Our group is interested in different aspects of Bioinformatics, Computational Biology and Systems Biology.
Our goal is to obtain new biological knowledge with an "in-silico" approach which complements the "in-vivo"
and "in-vitro" methodologies of Biology. This mainly involves mining the massive amounts of
information stored in biological databases.
Besides our lines of scientific research, we also collaborate with experimental groups providing them with bioinformatics
support for their specific needs, and participate in different teaching projects.
A brief summary of our main working lines follows. You can find more information in the links below and in
our list of publications.
Prediction of Protein Functional and Binding Sites
We have developed evolutionary-based method for predicting sites with some functional importance in protein sequences and structures.
Experimental determination of functional/active sites can not cope with the massive stream of new sequences comming from genome sequencing projects.

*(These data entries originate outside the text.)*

Column: Table_1.xlsx-logfold_change_2-Unnamed_14
Genes (1115): ABCA13, ABCA7, ABCB9, ABCC3, ABHD3, ABLIM1, ABTB2, ACADS, ACBD7, ACER2, ACP6, ACSS1, ADA, ADAM12, ADAM19, ADAMTS15, ADAMTS17, ADAMTS9, ADD2, ADGRG1, ADGRG6, ADGRL3, ADGRV1, ADPRH, ADRA1B, AFDN, AFF2, AGPS, AIF1L, AIFM2, AKAP12, AKNAD1, ALDH1A3, ALDH2, ALDH5A1, ALX4, AMIGO1, AMIGO2, AMOT, ANK1, ANK3, ANKRD1, ANKRD33B, ANO3, ANO5, ANXA3, AOPEP, AP1S3, APBB1, APCDD1, APOBEC3G, APOOL, AQP1, AR, ARFGEF3, ARHGAP26, ARHGAP28, ARHGDIB, ARHGEF4, ARL4A, ARL4C, ARSD, ARSL, ARVCF, ASAH2B, ASB9, ASRGL1, ASS1, ATP13A2, ATP6AP2, ATP7A, ATP8B3, ATRNL1, AUTS2, B3GALNT1, B3GNT5, B3GNT7, BAG1, BCAM, BCAT1, BCL2L11, BEX1, BLACAT1, BMP2, BMP4, BMP6, BMS1, BOC, BRI3BP, BRWD3, BST2, BTG2, C11orf71, C1QL1, C1QTNF1, C1orf115, C1orf226, C6orf141, C9orf72, CA8, CAAP1, CABP4, CACHD1, CACNG4, CADM1, CADM4, CALB1, CALCRL, CARD6, CASZ1, CAV2, CAVIN2, CAVIN3, CCDC169, CCDC85C, CCDC88C, CCL2, CCNA1, CCNJL, CCNO, CCSER1, CD180, CD24, CD274, CD34, CD70, CD9, CDC42BPG, CDH12, CDH3, CDH4, CDH6, CDO1, CDON, CDS1, CELSR2, CEMIP2, CEND1, CEP20, CERS4, CFAP20DC, CFI, CGN, CGNL1, CHAC1, CHD7, CHDH, CHFR, CHM, CHST1, CHST11, CHST15, CHST6, CITED4, CKB, CLDN4, CLEC2B, CLMN, CLSTN2, CLU, CMPK2, CMTM8, CNKSR2, CNKSR3, CNN3, CNR1, CNTN1, COBL, COBLL1, COL11A1, COL14A1, COL17A1, COL18A1, COL25A1, COL4A3, COL4A4, COL4A6, COL7A1, COL9A3, COLGALT2, CORO2A, COX7B, CPA6, CPM, CPVL, CRACD, CREG2, CRYBG1, CRYZ, CSAG1, CSRP2, CST9, CTH, CTNND2, CTSV, CTSZ, CUBN, CX3CL1, CXADR, CXCL12, CXCL14, CXCL16, CXCR4, CXorf38, CYB5A, CYB5R2, CYBB, CYFIP2, CYP27A1, CYTH3, DACH1, DAPK2, DBNDD1, DCAF12L2, DCBLD1, DCLK1, DDIT4, DDIT4L, DDX60L, DENND1B, DENND2A, DENND2B, DENND2D, DENND5B, DEPTOR, DHCR24, DHFR, DHRS3, DIO2, DIP2B, DIRAS2, DIRAS3, DKK1, DLGAP1, DMRTA1, DMTN, DNAAF5, DNAH9, DPYSL3, DRAXIN, DRC9, DRD2, DSC2, DSG2, DSP, DYNC1I1, DYNLT3, DYSF, ECHDC2, EDIL3, EDN1, EDN2, EEIG1, EFEMP1, EFHD1, EFNB2, EFR3B, EGLN3, EHD4, EHF, EID3, EIF1AX, EIF2S3, EIF4E3, ELAPOR1, ELAVL2, ELF3, ELFN2, ELOVL2, ELOVL5, ELOVL6, EMC10, EML5, ENC1, ENHO, ENPP4, ENPP5, EPB41, EPB41L3, EPB41L5, EPHA2, EPHA3, EPHB2, EPHX4, EPSTI1, ERAP2, EVC2, EXOC6, EXPH5, EYA1, EYA4, EZR, F11R, F2RL1, FAAH, FABP7, FADS2, FAM124A, FAM149A, FAM169A, FAM221A, FAM222A, FAM241B, FAM43A, FAT3, FAXC, FBLN1, FBXO27, FBXO32, FCHSD1, FEZ1, FGD4, FGF10, FGF13, FGF9, FGFR2, FGFR3, FHDC1, FIBCD1, FIGNL1, FILIP1, FJX1, FKBP1B, FLG, FLI1, FMNL1, FOCAD, FOXA1, FOXC1, FOXF1, FOXO1, FOXS1, FRAS1, FREM2, FRK, FRMD3, FRMD4B, FRMD5, FRMPD4, FUNDC1, FUT1, FZD3, FZD6, GAB2, GAB3, GABRQ, GALC, GALM, GALNT13, GALNT17, GALNT6, GALNT7, GAP43, GATA6, GATM, GBP4, GBP5, GCA, GCH1, GDF5, GFOD1, GFRA1, GJB2, GKAP1, GLDC, GLI2, GLIPR2, GLIS3, GLRB, GLUL, GMPR, GOLM1, GOPC, GPC4, GPD2, GPI, GPM6A, GPM6B, GPR160, GPRC5B, GPX7, GRHL1, GRIK2, GRIK4, GRIP1, GRK3, GSAP, GSDMD, GSTM3, GSX2, H1-1, H1-3, H1-6, H2AC12, H2AC8, H2AJ, H2BC13, H2BC3, H3-7, H3C1, H3C11, H3C12, H3C3, H4C16, H4C4, H4C8, H4C9, HAP1, HAS3, HDAC9, HDHD3, HERC5, HERC6, HES1, HES6, HEY1, HHIPL1, HIVEP3, HKDC1, HMGB3, HMGN3, HNMT, HNRNPF, HORMAD1, HOXA11, HOXA5, HOXB13, HOXB2, HOXB3, HOXB6, HOXB7, HOXB8, HOXB9, HOXD10, HOXD11, HOXD4, HOXD8, HOXD9, HPSE, HRCT1, HRH2, HS3ST3A1, HS3ST5, HS6ST2, HSBP1L1, HSPA4L, HUNK, ICA1, IFFO2, IFI6, IFIH1, IFITM1, IFNLR1, IFT74, IGF1R, IGFBP2, IGSF3, IL13RA2, IL17RB, IL18, IL20RA, IL22RA1, IL31RA, ILDR2, INPP5F, INTS15, IPCEF1, IRF5, IRX1, ISYNA1, ITGA7, ITGB4, ITGB8, JAG1, JAKMIP3, JMJD8, JPH2, JUP, KANK1, KCNH2, KCNH5, KCNK1, KCNK13, KCNMB2, KCNMB3, KCNMB4, KCTD4, KHDRBS3, KHK, KIAA0040, KIAA1958, KIF21A, KIF26B, KIF5A, KIF5C, KLHDC7A, KLHL13, KLHL2, KLHL4, KLHL9, KRT15, KRT18, KRT7, KRT8, KRT80, KRT81, KRT85, KRT86, KSR1, KSR2, L1CAM, L3MBTL4, LACTB2, LAMA5, LANCL3, LAPTM5, LDLRAD4, LDLRAP1, LDOC1, LEMD1, LFNG, LGALS3BP, LGALS8, LGR4, LGR6, LIMCH1, LINGO2, LIPG, LLGL2, LONRF2, LONRF3, LOXL4, LPAR4, LPCAT2, LPL, LRAT, LRATD2, LRCH2, LRIG1, LRP5, LRRC2, LRRC4, LRRC4C, LRRC8B, LRRC8D, LSAMP, LURAP1L, LYN, LYPD1, LYPD6, LZTS1, MACROH2A2, MAF, MAGEA12, MAGEA3, MAGT1, MAL, MAMDC2, MAP10, MAP2, MAP3K1, MAP3K21, MAP3K9, MAP6, MAP7, MARCHF1, MARCHF10, MARK1, MATCAP2, MBNL2, MBTPS2, MCAM, MCF2L2, MCOLN2, ME3, MED12L, MEGF10, MELTF, MEST, MFAP3L, MFSD2A, MFSD6, MGAT4A, MGST2, MICAL3, MID1, MID2, MIER3, MIF4GD, MIPOL1, MKI67, MKNK1, MLC1, MLLT3, MMP15, MMP17, MOV10L1, MOXD1, MPZL3, MRPL33, MRPL36, MSI1, MSI2, MT1E, MT1F, MTAP, MTARC2, MTHFD2, MTUS1, MUC15, MX1, MX2, MYBL2, MYCL, MYEF2, MYLK2, MYO5B, MYO5C, MYORG, NAAA, NACC2, NANOS1, NAP1L2, NBEAL2, NDP, NDST4, NEBL, NECTIN1, NEDD9, NEFL, NES, NF2, NFE2L3, NFIB, NHSL1, NHSL3, NINL, NLGN4X, NMB, NMNAT3, NMU, NOG, NOXA1, NPAS3, NPDC1, NPNT, NPY1R, NR2E1, NRARP, NRCAM, NRIP1, NRP2, NRXN3, NSUN5, NSUN7, NT5DC3, NTM, NTN1, NTRK2, NTRK3, NUAK1, NUAK2, NUP210, NXN, NXPH2, OAS1, OAS2, OAS3, OCIAD2, OGDHL, OLFML2A, OPHN1, OPLAH, OSBPL10, OSBPL3, PADI2, PAK3, PALD1, PALLD, PANX2, PARD6A, PARD6B, PATJ, PAX3, PAX6, PAX7, PAX9, PBDC1, PCDH1, PCDH10, PCDH17, PCDH19, PCDH20, PCDHB12, PCED1B, PCSK5, PCYT1B, PDE4D, PDGFA, PDGFB, PDGFD, PDHA1, PDIK1L, PDK3, PDLIM3, PDP1, PDPN, PDZD2, PELI1, PELI2, PFKFB2, PGF, PGK1, PGM2L1, PGM5, PHEX, PHGDH, PHKA1, PIEZO2, PIK3AP1, PIK3C2B, PIPOX, PITPNM3, PITX1, PKN3, PKP2, PKP3, PLAA, PLAAT1, PLAAT3, PLAGL1, PLAT, PLAU, PLBD1, PLCE1, PLCH1, PLD5, PLD6, PLEKHA6, PLEKHA7, PLEKHB1, PLEKHF1, PLEKHG1, PLEKHG3, PLEKHS1, PLK2, PLPPR4, PLS1, PLXNA2, PM20D2, PMEPA1, PMP22, PNMA2, PNMA8A, PODXL2, POPDC1, POU3F2, POU3F3, POU3F4, PPARGC1A, PPFIA2, PPL, PPM1E, PPM1H, PPM1L, PPP1R14C, PPP1R26, PPP1R3G, PPP1R9A, PPP2R2B, PPTC7, PRDM1, PRDM16, PREP, PREX1, PRICKLE1, PRICKLE3, PRKAG2, PRKAR1B, PROX1, PRPS2, PRR15, PRRG4, PRSS23, PRSS35, PSAT1, PSMD5, PSTPIP2, PTCHD1, PTGFRN, PTHLH, PTPN4, PTPRB, PTPRE, PTPRF, PTPRJ, PTPRR, PTPRU, PTPRZ1, PYGB, PYROXD2, RAB11FIP4, RAB3IP, RAB42, RAB4A, RAET1L, RALGPS1, RAPGEF4, RAPGEF5, RARB, RASSF2, RASSF4, RASSF9, RBAK, RBM24, RBM38, RBM7, RCAN2, REEP1, REPS2, RETREG1, RFFL, RGCC, RGMA, RGS14, RGS16, RGS7, RGS8, RHBDD1, RHBDF2, RHOB, RHOJ, RHPN1, RHPN2, RIC3, RIMBP2, RIMKLA, RIPOR2, RNF135, RNF157, RNF207, RNF227, RORB, RPA2, RPRM, RPS6KL1, RRAGD, RRP1B, RSAD2, RTKN2, RTL1, RTL3, RTN4R, RTP4, RUNX1T1, RUNX3, S100A2, S100Z, SALL1, SAMD5, SCG2, SCN4B, SCN9A, SCNN1A, SDC3, SDHAF3, SDK1, SDR42E1, SEL1L3, SEMA3A, SEMA4D, SEMA6B, SEPTIN6, SERINC5, SERP2, SERPINA5, SERPINF1, SFMBT2, SFN, SFRP1, SFRP4, SFXN5, SGPP2, SH3BP4, SH3GLB2, SH3KBP1, SH3RF1, SH3RF2, SH3RF3, SHB, SHC3, SHROOM3, SHROOM4, SHTN1, SIM1, SKAP1, SKIDA1, SLAIN1, SLC12A7, SLC15A1, SLC15A3, SLC16A14, SLC16A4, SLC1A2, SLC1A4, SLC25A10, SLC25A18, SLC25A4, SLC2A1, SLC2A12, SLC2A8, SLC35F1, SLC37A1, SLC38A1, SLC38A3, SLC40A1, SLC43A3, SLC45A4, SLC4A11, SLC4A8, SLC7A11, SLC7A2, SLC7A5, SLC8A1, SLCO1B1, SLCO1B3, SLCO3A1, SLCO4A1, SLCO5A1, SLIT3, SLITRK6, SMC5, SMS, SNCAIP, SNX10, SORBS1, SORBS2, SORL1, SORT1, SOX11, SOX13, SOX2, SOX21, SOX3, SOX4, SOX5, SOX9, SP8, SP9, SPAAR, SPAG17, SPATA13, SPECC1, SPINT1, SPOCK1, SPP1, SPTBN2, SPTBN5, SRGAP3, STAC, STAG2, STAP2, STK32A, STK33, STOX2, STRBP, STX3, SULF2, SUSD1, SUSD2, SUSD5, SVIP, SYBU, SYNGR1, SYNGR2, SYNM, SYTL1, SYTL5, TACC2, TACR1, TAF9B, TBC1D8, TENM4, TENT5C, TEX15, TFAP2C, TFCP2L1, TGFB2, TGFB3, TGIF2, TGM5, THEM4, THSD4, TIAM1, TIAM2, TIMP4, TINAGL1, TLCD4, TLR4, TLR7, TLR8, TM4SF18, TMC7, TMCC2, TMCC3, TMEM117, TMEM132D, TMEM154, TMEM170B, TMEM178A, TMEM184A, TMEM200C, TMEM63C, TMPRSS2, TMPRSS3, TMSB4X, TMT1A, TMTC1, TNFAIP2, TNFRSF10A, TNFSF10, TNIK, TOM1L1, TOR4A, TOX, TOX3, TPD52, TPM2, TPPP3, TRIB3, TRIM14, TRIM2, TRPM3, TSHZ2, TSPAN13, TSPAN14, TSPAN15, TSPAN2, TSPAN9, TSTD1, TTC12, TTC19, TTC39A, TTC39B, TTYH3, TUBB2B, TUFT1, TXK, UACA, UCHL1, UCP2, UGT8, ULBP3, ULK2, UNC5C, UNC5D, USP18, VAT1L, VAV3, VLDLR, VPS37B, VSNL1, VWA5A, VWC2, VWDE, VXN, WFS1, WNK3, WNT9A, WT1, WWC1, WWC2, WWTR1, XAF1, XIAP, XK, XKRX, YIPF6, YY2, ZBTB8B, ZDHHC12, ZDHHC21, ZFAND4, ZFAND5, ZFP3, ZMAT4, ZNF140, ZNF239, ZNF257, ZNF302, ZNF365, ZNF423, ZNF43, ZNF470, ZNF483, ZNF488, ZNF525, ZNF536, ZNF570, ZNF582, ZNF585B, ZNF594, ZNF610, ZNF620, ZNF681, ZNF703, ZNF704, ZNF713, ZNF724, ZNF738, ZNF813, ZNF880, ZNF883, ZNRF2, ZXDB
Gene lists read by software from the paper's tables and supplementary files (Rummagene). Names were converted to human gene symbols, whatever the organism studied; row order is not kept.

Genes (8): ACADM, ACSL1, ACSL6, APOA1, APOA5, AQP7, MDH2, RXRB
Column: gkt1277.nxml--Unnamed_0
Caption: increased risks of neck relapse, distant metastasis and poor disease-free, disease-specific and overall survival (**Table 4**)  Cox regression analysis of different time-to-event clinical traits with the RXRB-causal networkHazard ratioMDH2RXRBAPOA1AQP7ACADMACSL1APOA5ACSL6

Paper: PMC3950678
Column: pcbi.1010761.s009.xlsx-Endo_GEMs-V5661
Genes (23): SCML4, FGFBP2, SARM1, TMEM170B, KLRC1, RGL4, COL10A1, MAP3K10, LRRC2, ZNF417, TGM1, IL2, FCGR3A, CH25H, TMEM191B, CXCR6, NCOA2, GPAT3, HAL, CLEC5A, LYPD2, HP, SLAMF7

Column: pcbi.1010761.s009.xlsx-Endo_GEMs-V5662
Genes (21): CCL3, OLR1, CCDC170, PPP1R3E, TLR6, CR1, ACTA1, PTGER4, GPR18, KLRK1, NTRK2, CD1C, SLC11A1, MFAP4, KLK11, RPA4, CHN2, PIK3R5, ALDH1A1, TCAP, FXYD3

Column: pcbi.1010761.s009.xlsx-Endo_GEMs-V5663
Genes (22): CCNA2, KRT81, TNFSF15, CXCL5, SLC9B1, PPBP, UTF1, S100P, CXCL12, HS3ST1, IGFBP2, AMT, NCCRP1, ZNF813, MS4A4A, TMOD1, NEFL, AP1S3, RUNX3, MNDA, ZFPM1, SYNM

Column: pcbi.1010761.s009.xlsx-Endo_GEMs-V5664
Genes (23): STX11, FCER2, FAXDC2, TMT1A, JAKMIP2, SLFN12L, STAP1, TNFSF15, APOBEC3A, CCR5, SLX1A, MRGPRF, IL4I1, IL17A, KLK11, LRRC27, NAP1L2, BORCS5, SULT2B1, ODAPH, ADGRG5, NIBAN3, PTGDR

Column: pcbi.1010761.s009.xlsx-Endo_GEMs-V5665
Genes (20): CCL18, IL18R1, BRSK1, SLC8A1, SIRPB1, SMIM1, GJB6, CATSPERG, FXYD7, RRAD, DIABLO, MS4A7, THBS2, RHOV, NIBAN1, ARRDC4, PTN, XYLT1, MSMP, NHLRC4

Column: pcbi.1010761.s009.xlsx-Endo_GEMs-V5666
Genes (22): TIMD4, ASTE1, NPC2, PITPNM1, ZBTB39, GZMA, TAGAP, KLRG1, TPRN, NCR1, FCAR, ODAD3, EPB41L3, NTRK1, ACTA2, SAA1, SIGLEC10, KIR2DL4, ELAPOR1, MAP1A, CSF3R, CLIC3

Column: pcbi.1010761.s009.xlsx-Endo_GEMs-V5667
Genes (26): PLVAP, IQCN, KLRC1, CDK5R1, ANK3, GPR160, RASSF6, SIGLEC7, ACSL1, IVL, KLRC2, ZNF793, CD3G, SBSN, CSTA, BCL11A, CHCHD6, ZNF571, AURKB, ADGRG3, MME, PRF1, CD163, SOX2, ITGB2, FAM177B

Column: pcbi.1010761.s009.xlsx-Endo_GEMs-V5668
Genes (19): EPHB6, PTPN22, GATA3, ODAD3, NKD2, OTULINL, APLN, FCMR, RRM2, PRRX1, SDR16C5, SMARCD3, PF4, MTA2, CAMK1D, GRHL1, WFDC2, TLR8, RRAGD

Column: pcbi.1010761.s009.xlsx-Endo_GEMs-V5669
Genes (24): CXCL16, GASK1B, SLITRK4, B3GAT1, CD27, TMEM120B, RAP1GAP2, ITGAM, RAMP3, SETBP1, PDE4A, SYTL2, CXCR2, FIBIN, ITGB6, TMEM116, TBC1D31, FRS3, GLIPR2, GPX2, CD2, ZNF284, FXYD3, CD300C

Column: pcbi.1010761.s009.xlsx-Endo_GEMs-V5670
Genes (24): CMKLR1, S1PR2, LGALS7, TUBB2B, TREM1, IL1RAP, TNFRSF11B, PTGDS, PRKAR2B, ZC2HC1C, TMEM273, ZNF410, CAPN3, MLC1, ELAPOR1, TDO2, LILRA4, COLGALT2, IFNG, NBPF9, CFP, SLC9B1, TPRG1, WBP2NL

Column: pcbi.1010761.s009.xlsx-Endo_GEMs-V5671
Genes (24): CTSG, UBAP1L, FCMR, TLR8, GRAMD1B, SEMA4A, GPD1L, ZNF441, PTCRA, SAP25, CYYR1, DSC3, IGF1, S100A8, CD8A, ARID3B, SLC1A7, P2RX1, VPREB3, HGF, TIGIT, MT1X, SBSN, FXYD2

Column: pcbi.1010761.s009.xlsx-Endo_GEMs-V5672
Genes (20): TLR8, LASP1NB, TSPAN1, FAM117B, PID1, ZGLP1, MPZ, ZKSCAN3, SMOC2, TMEM156, TPSB2, KLF8, CD177, DTHD1, GPR132, ABI3BP, PILRA, TDRD9, CKB, PCOLCE2

Column: pcbi.1010761.s009.xlsx-Endo_GEMs-V5673
Genes (25): OVOL1, MSLN, RUNX1, ALDH1A3, CD160, FOXO4, C3, ITM2A, ADAP2, TNC, SLC18A2, DSC3, ATP1A3, SH2D2A, SMPD3, FCRLB, PTPN22, CD7, TMEM143, GZMH, GSDMB, LY6D, OTUD7A, ICOS, HCAR2

Column: pcbi.1010761.s009.xlsx-Endo_GEMs-V5674
Genes (24): SLC16A6, MS4A4A, CCR4, CALML3, NHLRC4, ACKR4, ISLR, AKR1C2, IQCN, ARRDC5, RBM47, WDR5B, SRGN, MKI67, ARHGEF6, SDR42E2, SULT2B1, PLCH2, ADGRG5, GZMK, ZSCAN16, SCIMP, ZNF484, NCCRP1

Column: pcbi.1010761.s009.xlsx-Endo_GEMs-V5675
Genes (24): ZNF764, GZMB, CFP, NFE2, NPW, SDR16C5, CP, TAFA2, GABRP, SARDH, ABCA7, MPEG1, RIC3, YPEL4, AFAP1L2, HP, TMT1A, MYL2, ENC1, KRT81, PITX1, IL11, MAOB, MNDA

Column: pcbi.1010761.s009.xlsx-Endo_GEMs-V5676
Genes (26): STATH, BCAS4, HNMT, SETBP1, CRCT1, CST7, SLA, CDC20, FBP1, ANKRD55, RHOU, AKAP5, ERMAP, RNF39, KRT86, GPRIN3, NUDT17, PLAU, KIR2DL3, ARHGEF26, DEFB1, TENT5A, KLRK1, CIMIP2B, GNG4, CIITA

Column: pcbi.1010761.s009.xlsx-Endo_GEMs-V5677
Genes (22): CXCR2, ZNF18, UPK1B, PRRT3, ZNF280B, HK3, PPM1N, ATP10A, KIF21A, SLC18A2, SAP25, MRPL38, PITPNM2, RLN2, PRF1, TRAF1, ESM1, PTAFR, CST1, PLEKHH2, PTHLH, STEAP1

Column: pcbi.1010761.s009.xlsx-Endo_GEMs-V5678
Genes (26): CD3G, CDH6, CADM1, PID1, ZKSCAN3, CYP2R1, ACP3, ZNF212, LRRC17, F8A3, ITGB8, SDC2, ADHFE1, KRT6C, ZBTB7B, TRIM66, DIRAS3, TSPAN1, SH2D1B, CYBB, SHISAL2A, APOBR, SARDH, SPRR2G, C1QC, PIK3AP1

Column: pcbi.1010761.s009.xlsx-Endo_GEMs-V5679
Genes (23): FAM177B, MKI67, FAS, BEX5, PTCRA, NUPR1, AQP9, KCNA3, ZNF573, PLK1, BEX2, ZNF75D, KRT75, TMEM158, ZNF182, PRF1, CCR7, MB, RMDN2, DNAH1, SERPINB2, VIPR1, SLC2A1

Column: pcbi.1010761.s009.xlsx-Endo_GEMs-V5680
Genes (21): TMEM200A, SPRR2E, GDF10, BCAS4, PRSS27, PRF1, SLITRK4, DIO2, CD6, ZNF182, CHRNA1, DPEP2, COX4I2, UPK1B, ZBP1, F5, TCEANC2, TUBB2B, FGF7, CNFN, SC5D

Column: pcbi.1010761.s009.xlsx-Endo_GEMs-V5681
Genes (23): HSF4, AOAH, DNASE1L3, LPAR2, CCL5, ZEB2, SLN, SRGN, EBI3, RCAN2, MYL2, FCRLB, FAS, COL12A1, ATP1A3, THEMIS, IL2RB, FCER2, ELAPOR1, CPM, MMP23B, MILR1, PAGE2

Column: pcbi.1010761.s009.xlsx-Endo_GEMs-V5682
Genes (17): PDGFRA, CD177, CIMIP2B, MESP1, SHISAL2A, SIRPG, TSPAN1, SERPINB4, ANPEP, VSIG1, RNASE6, PI3, FAM25A, HRH2, CX3CR1, QPCT, H4C5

Hence, computational methods are highly demanded for this task. The methods we develop in this area are based on the fact that functional sites
are subject to certain evolutionary constraints whose landmarks can be detected on multiple sequence alignments.
Prediction of Protein Interactions
Functional Study of Biological Networks
The study of living systems from a network perspective is providing new biological knowledge which could have never been obtained from the study
of the individual components (genes, proteins, ...) no matter how detailed it was. As a prototype of complex systems, in biological
systems many times "the whole is more than the sum of the parts". The biological knowledge obtained with this "top-down" approach is still
modest compared with the whealt of information the "bottom-up" approach (exemplified by the Molecular Biology) has produced. Nevertheless, it
is clear that this new approach is required to complement the intrinsic limitations of the reductionist approach due
to the complexity of living systems. We are studying metabolic networks (central metabolism and biodegradation) and protein interaction
networks from this new "top-down" approach. Of special interest for us is the study of the complex phenomenon of "protein function" from
a systemic perspective, trying to understand how complex functions arise by combining the molecular functions of proteins when these interact in intricate networks.
Bioinformatics Support for Experimental Groups
Many research projects in Bioinformatics and Computational Biology have ended up in practical tools which can help in the daily work
of experimental Molecular Biologists, specially in protein and DNA sequence analysis. In spite that many of these tools can be easily used
by the community through web interfaces, others either are more difficult to use or their results are not straightforward to interpret
without some knowledge on Bioinformatics. Moreover, many bioinformatics "protocols" are difficult to implement in automatic tools and they
require manual intervention or expert knowledge to be carried out.
We provide experimental groups with bioinformatics expert knowledge,
specially in the areas of protein sequence analysis (remote homology detection, domain identification, functional evolution, ...).